* Androsta-1,4-diene-3,17-dione <=> 9alpha-Hydroxyandrosta-1,4-diene-3,17-dione. Androsta-1,4-diene-3,17-dione + 2 Reduced ferredoxin + 2 H+ + Oxygen <=> 9alpha-Hydroxyandrosta-1,4-diene-3,17-dione + 2 Oxidized ferredoxin + H2O (R09860, EC 1.14.15.30). Catalysed by 3-ketosteroid 9alpha-monooxygenase subunit A: GEM_4096, GEM_4102; 3-ketosteroid 9alpha-monooxygenase subunit B: GEM_4012.
* 3-Hydroxy-9,10-secoandrosta-1,3,5(10)-triene-9,17-dione <=> 3,4-Dihydroxy-9,10-secoandrosta-1,3,5(10)-triene-9,17-dione. 3-Hydroxy-9,10-secoandrosta-1,3,5(10)-triene-9,17-dione + Reduced FMN + Oxygen <=> 3,4-Dihydroxy-9,10-secoandrosta-1,3,5(10)-triene-9,17-dione + FMN + H2O (R09819, EC 1.14.14.12). Catalysed by 3-hydroxy-9,10-secoandrosta-1,3,5(10)-triene-9,17-dione monooxygenase: GEM_4008.
* 3,4-Dihydroxy-9,10-secoandrosta-1,3,5(10)-triene-9,17-dione <=> 3-Hydroxy-5,9,17-trioxo-4,5:9,10-disecoandrosta-1(10),2-dien-4-oate. 3,4-Dihydroxy-9,10-secoandrosta-1,3,5(10)-triene-9,17-dione + Oxygen <=> 3-Hydroxy-5,9,17-trioxo-4,5:9,10-disecoandrosta-1(10),2-dien-4-oate (R04597, EC 1.13.11.25). Catalysed by 3,4-dihydroxy-9,10-secoandrosta-1,3,5(10)-triene-9,17-dione 4,5-dioxygenase: GEM_4079.
* Links 3-Hydroxy-5,9,17-trioxo-4,5:9,10-disecoandrosta-1(10),2-dien-4-oate and 3-[(3aS,4S,7aS)-7a-Methyl-1,5-dioxo-octahydro-1H-inden-4-yl]propanoate. 3-Hydroxy-5,9,17-trioxo-4,5:9,10-disecoandrosta-1(10),2-dien-4-oate + H2O <=> 3-[(3aS,4S,7aS)-7a-Methyl-1,5-dioxo-octahydro-1H-inden-4-yl]propanoate + (2Z,4Z)-2-Hydroxyhexa-2,4-dienoate (R09883, EC 3.7.1.17). Catalysed by 4,5:9,10-diseco-3-hydroxy-5,9,17-trioxoandrosta-1(10),2-diene-4-oate hydrolase: GEM_4115.
* 3-[(3aS,4S,7aS)-7a-Methyl-1,5-dioxo-octahydro-1H-inden-4-yl]propanoate <=> 3-[(3aS,4S,7aS)-7a-Methyl-1,5-dioxo-octahydro-1H-inden-4-yl]propanoyl-CoA. ATP + 3-[(3aS,4S,7aS)-7a-Methyl-1,5-dioxo-octahydro-1H-inden-4-yl]propanoate + CoA <=> AMP + Diphosphate + 3-[(3aS,4S,7aS)-7a-Methyl-1,5-dioxo-octahydro-1H-inden-4-yl]propanoyl-CoA (R10769, EC 6.2.1.41). Catalysed by HIP---CoA ligase: GEM_4013, GEM_4107.
* 3-[(3aS,4S,7aS)-7a-Methyl-1,5-dioxo-octahydro-1H-inden-4-yl]propanoyl-CoA <=> 3-[(3aS,4S,5R,7aS)-5-Hydroxy-7a-methyl-1-oxooctahydro-1H-inden-4-yl]propanoyl-CoA (R13475, EC 1.1.-.-). Catalysed by hydroxylacyl dehydrogenase: GEM_4091.
* Testosterone <=> Androstenedione. Testosterone + NADP+ <=> Androstenedione + NADPH + H+ (R01838, EC 1.1.1.51). Catalysed by 3(or 17)beta-hydroxysteroid dehydrogenase: GEM_4149.
* (S)-Lactaldehyde <=> (S)-Lactate. (S)-Lactaldehyde + NAD+ + H2O <=> (S)-Lactate + NADH + H+ (R01446, EC 1.2.1.22). Catalysed by lactaldehyde dehydrogenase / glycolaldehyde dehydrogenase: GEM_5813.
* 2,4-Diketo-3-deoxy-L-fuconate <=> (S)-Lactate. 2,4-Diketo-3-deoxy-L-fuconate + H2O <=> (S)-Lactate + Pyruvate (R10691, EC 3.7.1.26). Catalysed by 2,4-didehydro-3-deoxy-L-rhamnonate hydrolase: GEM_3405, GEM_5701.
- H2O [cytosol_0] + ATP [cytosol_0] + Mn2+ [extracellular_0] → ADP [cytosol_0] + Phosphate [cytosol_0] + Mn2+ [cytosol_0] + H+ [cytosol_0]. Manganese-ABC transport (EC 3.6.3.35, 3.A.1.15.-, 7.2.2.c), encoded by unknown genes and (kb|g.2938.peg.1078).
- H+ [extracellular_0] + D-Serine [extracellular_0] ⇌ H+ [cytosol_0] + D-Serine [cytosol_0]. D-serine transport in/out via proton symport (EC 2.A.3.1.-), encoded by (kb|g.2938.peg.1720) or (kb|g.2938.peg.2170) or (kb|g.2938.peg.169) or (kb|g.2938.peg.2031).
- H2O [cytosol_0] + ATP [cytosol_0] + Glycerol-3-phosphate [extracellular_0] → ADP [cytosol_0] + Phosphate [cytosol_0] + H+ [cytosol_0] + Glycerol-3-phosphate [cytosol_0]. sn-Glycerol ABC transport (EC 3.6.3.20, 7.6.2.j), encoded by kb|g.2938.peg.2195.
- L-Lysine [extracellular_0] + H+ [extracellular_0] ⇌ L-Lysine [cytosol_0] + H+ [cytosol_0]. L-lysine reversible transport via proton symport, encoded by kb|g.2938.peg.14.
- H+ [extracellular_0] + K+ [cytosol_0] ⇌ H+ [cytosol_0] + K+ [extracellular_0]. potassium transport out via proton antiport (EC 2.A.37.-.-), encoded by (kb|g.2938.peg.2274) or (kb|g.2938.peg.2327).
- H2O [cytosol_0] + ATP [cytosol_0] + Cys-Gly [extracellular_0] → ADP [cytosol_0] + Phosphate [cytosol_0] + H+ [cytosol_0] + Cys-Gly [cytosol_0]. Dipeptide transport via ABC system (cgly) (EC 3.6.3.23, 3.A.1.5.-), encoded by (kb|g.2938.peg.629) or (kb|g.2938.peg.478) or ((kb|g.2938.peg.1364) or (kb|g.2938.peg.538)).
- H2O [cytosol_0] + ATP [cytosol_0] + ala-L-glu-L [extracellular_0] → ADP [cytosol_0] + Phosphate [cytosol_0] + H+ [cytosol_0] + ala-L-glu-L [cytosol_0]. Dipeptide transport via ABC system (ala-glu) (EC 3.A.1.5.-), encoded by (kb|g.2938.peg.629) or (kb|g.2938.peg.478) or ((kb|g.2938.peg.1364) or (kb|g.2938.peg.538)).
- H2O [cytosol_0] + ATP [cytosol_0] + L-Methionine [extracellular_0] → ADP [cytosol_0] + Phosphate [cytosol_0] + L-Methionine [cytosol_0] + H+ [cytosol_0]. L-Methionine ABC transport (EC 3.6.3.22), encoded by (kb|g.2938.peg.979) and (kb|g.2938.peg.170) and unknown gene.
- H2O [cytosol_0] + ATP [cytosol_0] + gly-asp-L [extracellular_0] → ADP [cytosol_0] + Phosphate [cytosol_0] + H+ [cytosol_0] + gly-asp-L [cytosol_0]. Dipeptide transport via ABC system (gly-asp) (EC 3.6.3.23), encoded by (kb|g.2938.peg.629) or (kb|g.2938.peg.478) or ((kb|g.2938.peg.1364) or (kb|g.2938.peg.538)).
- H+ [extracellular_0] + L-Inositol [extracellular_0] ⇌ H+ [cytosol_0] + L-Inositol [cytosol_0]. inositol transport in via proton symport, encoded by (kb|g.2938.peg.994) or (kb|g.2938.peg.394).
- 0.5 O2 [cytosol_0] + 2.5 H+ [cytosol_0] + Ubiquinol-8 [cytosol_0] → H2O [cytosol_0] + 2.5 H+ [extracellular_0] + Ubiquinone-8 [cytosol_0]. cytochrome oxidase bo3 (ubiquinol-8: 2.5 protons), encoded by unknown genes and (kb|g.2938.peg.1879) and (kb|g.2938.peg.1880) and unknown gene) or ((kb|g.2938.peg.1142) and (kb|g.2938.peg.1033)) or unknown genes and ((kb|g.2938.peg.902) or (kb|g.2938.peg.1937)) and unknown genes and (kb|g.2938.peg.1945) and unknown genes and (kb|g.2938.peg.1821)).
- 0.5 O2 [cytosol_0] + 6 H+ [cytosol_0] + 2 Cytochrome c2+ [cytosol_0] ⇌ H2O [cytosol_0] + 4 H+ [extracellular_0] + 2 Cytochrome c3+ [cytosol_0]. cytochrome-c oxidase (H+/e- = 2) (EC 1.9.3.1), encoded by unknown gene and (kb|g.2938.peg.1684) and (kb|g.2938.peg.1073) and (kb|g.2938.peg.1762).
- L-Phenylalanine [extracellular_0] + H+ [extracellular_0] ⇌ L-Phenylalanine [cytosol_0] + H+ [cytosol_0]. PHEt6 (EC 2.A.3.1.-), encoded by unknown gene and ((kb|g.2938.peg.936) or (kb|g.2938.peg.1064)).
- Glycine [extracellular_0] + H+ [extracellular_0] ⇌ Glycine [cytosol_0] + H+ [cytosol_0]. glycine transport in/out via proton symport (EC 2.A.3.1.-), encoded by (kb|g.2938.peg.1720) or (kb|g.2938.peg.2170) or (kb|g.2938.peg.169) or (kb|g.2938.peg.2031).
- H2O [cytosol_0] + ATP [cytosol_0] + Ala-His [extracellular_0] → ADP [cytosol_0] + Phosphate [cytosol_0] + H+ [cytosol_0] + Ala-His [cytosol_0]. Dipeptide transport via ABC system (ala-his) (EC 3.6.3.23, 3.A.1.5.-), encoded by (kb|g.2938.peg.629) or (kb|g.2938.peg.478) or ((kb|g.2938.peg.1364) or (kb|g.2938.peg.538)).
- H2O [cytosol_0] + ATP [cytosol_0] + Gly-Leu [extracellular_0] → ADP [cytosol_0] + Phosphate [cytosol_0] + Gly-Leu [cytosol_0]. Gly-Leu ABC transporters (EC 3.A.1.5.-), encoded by (kb|g.2938.peg.629) or (kb|g.2938.peg.478) or ((kb|g.2938.peg.1364) or (kb|g.2938.peg.538)).
2850. Transport of Acetyl-Alanine
   N-acetyl-L-alanine [cytosol] <-> N-acetyl-L-alanine [extracellular]

2851. Transport of N-Acetyl-L-Asparagine
   N-acetyl-L-asparagine [cytosol] <-> N-acetyl-L-asparagine [extracellular]

2852. Transport for Beta-Hydroxy-Beta-Methylbutyrate
   beta-hydroxy-beta-methylbutyrate [cytosol] <-> beta-hydroxy-beta-methylbutyrate [extracellular]

2853. Transport of 6-Trans-Leukotriene B4, Active Transport
   6-trans-LTB4 [cytosol] + ATP [cytosol] + H2O [cytosol] -> ADP [cytosol] + H+ [cytosol] + Pi [cytosol] + 6-trans-LTB4 [extracellular]
   Evidence: PMID 7966417

2854. Transport of Cis, Cis-11, 14-Eicosadienoyl Coenzyme A, Active Transport
   ATP [cytosol] + H2O [cytosol] + Cis,Cis-11,14-Eicosadienoic Acid [cytosol] -> ADP [cytosol] + H+ [cytosol] + Pi [cytosol] + Cis,Cis-11,14-Eicosadienoic Acid [extracellular]
   Evidence: PMID 24653705, 9831619, 5555776, 23104810 Closed in the default model.

2855. Transport of Cis, Cis-11, 14-Eicosadienoyl Coenzyme A, Diffusion
   Cis,Cis-11,14-Eicosadienoic Acid [cytosol] <-> Cis,Cis-11,14-Eicosadienoic Acid [extracellular]

2856. Transport of Androsterone Sulfate
   androsterone sulfate [cytosol] <-> androsterone sulfate [extracellular]
   Evidence: PMID 20649839, 16317684

2857. Transport of 5, 12, 20-Trihete, Active Transport
   5,12,20-TriHETE [cytosol] + ATP [cytosol] + H2O [cytosol] -> ADP [cytosol] + H+ [cytosol] + Pi [cytosol] + 5,12,20-TriHETE [extracellular]
   Evidence: PMID 7966417 Closed in the default model.

2858. Transport of Leukotriene B5, Active Transport
   ATP [cytosol] + H2O [cytosol] + leukotriene B5 [cytosol] -> ADP [cytosol] + H+ [cytosol] + Pi [cytosol] + leukotriene B5 [extracellular]
   Evidence: PMID 7966417

2859. Intracellular Transport of Cortisone
   cortisone [endoplasmic reticulum] -> cortisone [cytosol]
   Evidence: PMID 20649839, 16317684 Closed in the default model.

2860. Extracellular Transport of Cortisone
   cortisone [cytosol] <-> cortisone [extracellular]
   Evidence: PMID 20649839, 16317684

2861. Transport of Dodecanedioic Acid by FATP
   ATP [cytosol] + H2O [cytosol] + Dodecanedioic Acid [cytosol] -> ADP [cytosol] + H+ [cytosol] + Pi [cytosol] + Dodecanedioic Acid [extracellular]
   Evidence: PMID 24653705, 9831619, 5555776, 23104810 Closed in the default model.

2862. Transport of Dodecanedioic Acid by Diffusion
   Dodecanedioic Acid [cytosol] <-> Dodecanedioic Acid [extracellular]

2863. Transport of N-Formimidoyl-L-Glutamate
   N-formimino-L-glutamate [cytosol] -> N-formimino-L-glutamate [extracellular] Closed in the default model.

2864. Transport of Galactitol
   galactitol [cytosol] <-> galactitol [extracellular]
   Rhea 33146, 33143

2865. Transport of Glycerol-2-Phosphate
   2 H+ [cytosol] + Glycerol 2-Phosphate [cytosol] -> 2 H+ [extracellular] + Glycerol 2-Phosphate [extracellular] Closed in the default model.

2866. Transport of Methylmalonate, Antiport with Phsophate
   methylmalonate [cytosol] + Pi [extracellular] -> Pi [cytosol] + methylmalonate [extracellular]
   Evidence: PMID 18213522 Closed in the default model.

2867. Transport of Hexadecanediocacid by FATP
   ATP [cytosol] + H2O [cytosol] + Hexadecanediocacid [cytosol] -> ADP [cytosol] + H+ [cytosol] + Pi [cytosol] + Hexadecanediocacid [extracellular]
   Evidence: PMID 24653705, 9831619, 5555776, 23104810 Closed in the default model.

2868. Transport of Hexadecanediocacid by Diffusion
   Hexadecanediocacid [cytosol] <-> Hexadecanediocacid [extracellular]
   Evidence: PMID 10331655, 11478366

2869. Transport of Homogentisate
   homogentisate [cytosol] <-> homogentisate [extracellular]

2870. Transport of Homocitrulline
   Homocitrulline [cytosol] <-> Homocitrulline [extracellular]

2871. 3- (3-Hydroxyphenyl)Propionate Transport via Proton Symport, Reversible into Caco 2 Cells
   H+ [extracellular] + 3-(3-Hydroxy-Phenyl)Propionate [extracellular] <-> H+ [cytosol] + 3-(3-Hydroxy-Phenyl)Propionate [cytosol]
   Evidence: PMID 15479001, 12663291, 12739169
   MetaNetX MNXR100696

2872. Transport of Hexanoate, Peroxisome
   hexanoyl-CoA [peroxisome] -> hexanoyl-CoA [cytosol] Closed in the default model.

2873. MAR00169
   hexanoyl-CoA [cytosol] <-> hexanoyl-CoA [mitochondria]
   Genes: DBI

2874. Transport of Hexanoate, Cytosol
   hexanoyl-CoA [cytosol] <-> hexanoyl-CoA [extracellular]

2875. Transport of W-Carboxy Leukotriene B4, Active Transport
   20-COOH-LTB4 [cytosol] + ATP [cytosol] + H2O [cytosol] -> ADP [cytosol] + H+ [cytosol] + Pi [cytosol] + 20-COOH-LTB4 [extracellular]
   Evidence: PMID 7966417 Closed in the default model.

2876. Transport of W-Hydroxyl Leukotriene B4, Intracellular Transport
   20-OH-LTB4 [endoplasmic reticulum] + ATP [endoplasmic reticulum] + H2O [endoplasmic reticulum] -> 20-OH-LTB4 [cytosol] + ADP [endoplasmic reticulum] + H+ [endoplasmic reticulum] + Pi [endoplasmic reticulum]
   Evidence: PMID 7966417 Closed in the default model.

2877. Transport of W-Hydroxyl Leukotriene B4, Active Transport
   20-OH-LTB4 [cytosol] + ATP [cytosol] + H2O [cytosol] -> ADP [cytosol] + H+ [cytosol] + Pi [cytosol] + 20-OH-LTB4 [extracellular]
   Evidence: PMID 7966417 Closed in the default model.

2878. Transport of L-Pipecolic Acid by Sodium Symport, Extracellular
   Na+ [cytosol] + L-pipecolate [cytosol] <-> Na+ [extracellular] + L-pipecolate [extracellular]
   Evidence: PMID 7464982
Glycolysis/gluconeogenesis in Escherichia coli P0302293 10
Subsystem of AGORA2 Escherichia coli P0302293 10, a genome-scale metabolic model of Escherichia coli P0302293 10, version 2.01. It holds 33 reactions and 41 genes.

reaction | equation | compartment | EC | gene rule | PMID
6-phospho-beta-glucosidase | H2O + Salicin 6-phosphate -> 2-(Hydroxymethyl)phenol + D-Glucose 6-phosphate | cytosol | 3.2.1.86 | ECP030229310_RS22450 or ECP030229310_RS11350 or ECP030229310_RS18120 | -
alpha-D-Glucose 6-phosphate ketol-isomerase | D-Glucose 6-phosphate <-> beta-D-glucose 6-phosphate | cytosol | 5.3.1.9 | ECP030229310_RS24070 | -
beta-D-Glucose 6-phosphate ketol-isomerase | beta-D-glucose 6-phosphate <-> D-Fructose 6-phosphate | cytosol | 5.3.1.9 | ECP030229310_RS24070 | -
Phosphofructokinase | ATP + D-Fructose 6-phosphate -> ADP + D-Fructose 1,6-bisphosphate + H+ | cytosol | 2.7.1.11 | 1116079.3.2291_23.peg or 1116079.3.4467_22.peg | -
Fructose-Bisphosphate Aldolase | D-Fructose 1,6-bisphosphate <-> Dihydroxyacetone phosphate + Glyceraldehyde 3-phosphate | cytosol | 4.1.2.13 | 1116079.3.2682_4.peg or 1116079.3.3461_5.peg | -
Triose-Phosphate Isomerase | Dihydroxyacetone phosphate <-> Glyceraldehyde 3-phosphate | cytosol | 5.3.1.1 | 1116079.3.4470_45.peg | -
Glyceraldehyde-3-Phosphate Dehydrogenase | Glyceraldehyde 3-phosphate + NAD+ + phosphate <-> 3-Phospho-D-glyceroyl phosphate + H+ + NADH | cytosol | 1.2.1.12, 1.2.1.59 | 1116079.3.2008_11.peg | -
Acylphosphatase | 3-Phospho-D-glyceroyl phosphate + H2O -> 3-Phospho-D-glycerate + H+ + phosphate | cytosol | 3.6.1.7 | ECP030229310_RS08180 | -
Phosphoglycerate Kinase | 3-Phospho-D-glycerate + ATP <-> 3-Phospho-D-glyceroyl phosphate + ADP | cytosol | 2.7.2.3 | 1116079.3.3462_30.peg | -
Phosphoglycerate Mutase | D-Glycerate 2-phosphate <-> 3-Phospho-D-glycerate | cytosol | 5.4.2.1, 5.4.2.11, 5.4.2.12 | 1116079.3.1184_33.peg or 1116079.3.4983_33.peg | -
Fructose-Bisphosphatase | D-Fructose 1,6-bisphosphate + H2O -> D-Fructose 6-phosphate + phosphate | cytosol | 3.1.3.11 | 1116079.3.3471_10.peg or 1116079.3.4476_10.peg or 1116079.3.4782_8.peg | -
Glucose-6-Phosphate Isomerase | D-Glucose 6-phosphate <-> D-Fructose 6-phosphate | cytosol | 5.3.1.9 | 1116079.3.4572_27.peg | -
phosphoglucomutase | beta D-Glucose 1-phosphate <-> beta-D-glucose 6-phosphate | cytosol | 5.4.2.2 | ECP030229310_RS10425 | -
Phosphoglucomutase | D-Glucose 1-phosphate <-> D-Glucose 6-phosphate | cytosol | 5.4.2.2, 5.4.2.5, 5.4.2.8 | ECP030229310_RS06110 | -
Salicin 6 phosphate glucohydrolase | H2O + Salicin 6-phosphate -> 2-(Hydroxymethyl)phenol + beta-D-glucose 6-phosphate | cytosol | 3.2.1.86 | ECP030229310_RS17200 or (ECP030229310_RS22450 or ECP030229310_RS18120 or ECP030229310_RS11350) | -
Arbutin 6-phosphate glucohydrolase | Arbutin 6-phosphate + H2O -> D-Glucose 6-phosphate + Hydroquinone | cytosol | 3.2.1.86 | ECP030229310_RS22450 or ECP030229310_RS11350 or ECP030229310_RS18120 | -
Arbutin 6-phosphate glucohydrolase | Arbutin 6-phosphate + H2O -> beta-D-glucose 6-phosphate + Hydroquinone | cytosol | 3.2.1.86 | ECP030229310_RS17200 or (ECP030229310_RS22450 or ECP030229310_RS11350 or ECP030229310_RS18120) | -
Acetyl Coenzyme A Synthetase | Acetate + ATP + CoA -> Acetyl-CoA + AMP + Diphosphate | cytosol | 6.2.1.1 | ECP030229310_RS24305 | -
pyruvate dehydrogenase (dihydrolipoamide) reversible | S-Acetyldihydrolipoamide + CoA <-> Acetyl-CoA + dihydrolipoamide | cytosol | 2.3.1.12 | ECP030229310_RS03270 | -
pyruvate dehydrogenase (dihydrolipoamide dehydrogenase) | dihydrolipoamide + NAD+ -> H+ + lipoamide + NADH | cytosol | 1.8.1.4 | ECP030229310_RS03275 or ECP030229310_RS03275 or ECP030229310_RS04195 | -
alcohol dehydrogenase (ethanol) | Ethanol + NAD+ <-> Acetaldehyde + H+ + NADH | cytosol | 1.1.1.1, 1.1.1.71 | ECP030229310_RS11080 or ECP030229310_RS04340 or ECP030229310_RS25310 or ECP030229310_RS21730 or ECP030229310_RS10000 | -
6-phospho-beta-glucosidase | 6-Phospho-beta-D-glucosyl-(1,4)-D-glucose + H2O -> D-Glucose 6-phosphate + D-glucose | cytosol | 3.2.1.86 | ECP030229310_RS22450 or ECP030229310_RS18120 or ECP030229310_RS11350 | -
aldose 1-epimerase (glucose), reversible | beta D-glucose <-> D-glucose | cytosol | 5.1.3.3 | ECP030229310_RS06460 | -
Hexokinase (D-Glucose:ATP) | ATP + D-glucose -> ADP + D-Glucose 6-phosphate + H+ | cytosol | 2.7.1.1, 2.7.1.2 | ECP030229310_RS15630 | -
Enolase | D-Glycerate 2-phosphate <-> H2O + Phosphoenolpyruvate | cytosol | 4.2.1.11 | 1116079.3.3325_3.peg | -
Pyruvate Kinase | ADP + H+ + Phosphoenolpyruvate -> ATP + Pyruvate | cytosol | 2.7.1.40 | 1116079.3.2244_36.peg or 1116079.3.2417_36.peg | -
L-Lactate Dehydrogenase | L-lactate + NAD+ <-> H+ + NADH + Pyruvate | cytosol | 1.1.1.27 | ECP030229310_RS21840 | -
phosphoenolpyruvate synthase | ATP + H2O + Pyruvate -> AMP + 2 H+ + Phosphoenolpyruvate + phosphate | cytosol | 2.7.9.2 | ECP030229310_RS12095 | -
fructose-1-phosphate kinase | ATP + D-Fructose 1-phosphate -> ADP + D-Fructose 1,6-bisphosphate + H+ | cytosol | 2.7.1.56 | unknown gene and ECP030229310_RS14615 | -
Glucose-1-phosphatase, irreversible | D-Glucose 1-phosphate + H2O -> D-glucose + phosphate | cytosol | - | ECP030229310_RS08355 | -
glucose-1-phosphate adenylyltransferase | ATP + D-Glucose 1-phosphate + H+ -> ADP alpha-D-glucoside(2-) + Diphosphate | cytosol | 2.7.7.27 | ECP030229310_RS20845 and unknown gene | -
ATPD-glucose 6-phosphotransferase | ATP + beta D-glucose -> ADP + beta-D-glucose 6-phosphate + H+ | cytosol | 2.7.1.1 | ECP030229310_RS15630 | -
Phosphofructokinase | ATP + D-Tagatose 6-phosphate -> ADP + H+ + D-Tagatose 1,6-biphosphate | cytosol | 2.7.1.11 | (unknown gene and ECP030229310_RS14615) or ECP030229310_RS23515 | -
Fatty acid oxidation in Trueperella pyogenes MS249
Subsystem of AGORA 1.03 Trueperella pyogenes MS249, a genome-scale metabolic model of Trueperella pyogenes MS249. It holds 3 reactions and 1 gene.

1. Acetyl Coenzyme A Acp Transacylase (ACOATA), EC 2.3.1.-, 2.3.1.179, 2.3.1.180
   acyl carrier protein + Acetyl-CoA <-> Acetyl-ACP + CoA  (cytosol)

2. crotonobetainyl-CoA: carnitine CoA transferase (CRNCBCT), EC 2.8.3.21
   L-Carnitine + crotonobetainyl-CoA <-> L-Carnitinyl-CoA + crotonobetaine  (cytosol)
   Genes: g.215043.CDS.766

3. Malonyl Coenzyme A-Acp Transacylase (MCOATA), EC 2.3.1.-, 2.3.1.0, 2.3.1.39
   acyl carrier protein + Malonyl-CoA <-> CoA + Malonyl-[acyl-carrier protein]  (cytosol)
Cofactor and Prosthetic Group Metabolism
1. Hydrogen peroxide reductase (thioredoxin) (THIORDXi), EC 1.11.1.15, 1.11.1.16
   Hydrogen peroxide + Reduced thioredoxin => 2 H2O + Oxidized thioredoxin  (cytosol)
   Genes: NODE_1020_length_1389_cov_3_634909_2 or NODE_1190_length_1185_cov_1_800542_2 or NODE_269_length_3555_cov_3_076193_1 or (NODE_100_length_5382_cov_2_035250_3 and NODE_103_length_5375_cov_2_687995_2) or (NODE_100_length_5382_cov_2_035250_3 and NODE_659_length_2093_cov_2_589286_3) or (NODE_100_length_5382_cov_2_035250_3 and NODE_712_length_1973_cov_2_635021_2) or (NODE_1020_length_1389_cov_3_634909_2 and NODE_712_length_1973_cov_2_635021_2)

Tryptophan metabolism
1. Tryptophan transaminase (TRPTA), EC 2.6.1.27
   2-Oxoglutarate + L-Tryptophan <=> L-Glutamate + Indolepyruvate  (cytosol)
   Genes: NODE_101_length_5381_cov_2_331637_7 or NODE_1036_length_1372_cov_2_283398_1 or NODE_275_length_3549_cov_3_595334_2

Nucleotides and nucleic acids
1. Uricase (URIC), EC 1.7.3.3
   2 H2O + O2 + Urate => Allantoin + CO2 + Hydrogen peroxide  (cytosol)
────
- [Your goal]:
The lines above, starting at the one with "Subsystem of AGORA 1.03" and ending at the one with "acyl carrier protein + Acetyl-CoA", are the only ones to return, exactly as written.

- [Answer box]:
Subsystem of AGORA 1.03 Trueperella pyogenes MS249, a genome-scale metabolic model of Trueperella pyogenes MS249. It holds 3 reactions and 1 gene.

1. Acetyl Coenzyme A Acp Transacylase (ACOATA), EC 2.3.1.-, 2.3.1.179, 2.3.1.180
   acyl carrier protein + Acetyl-CoA <-> Acetyl-ACP + CoA  (cytosol)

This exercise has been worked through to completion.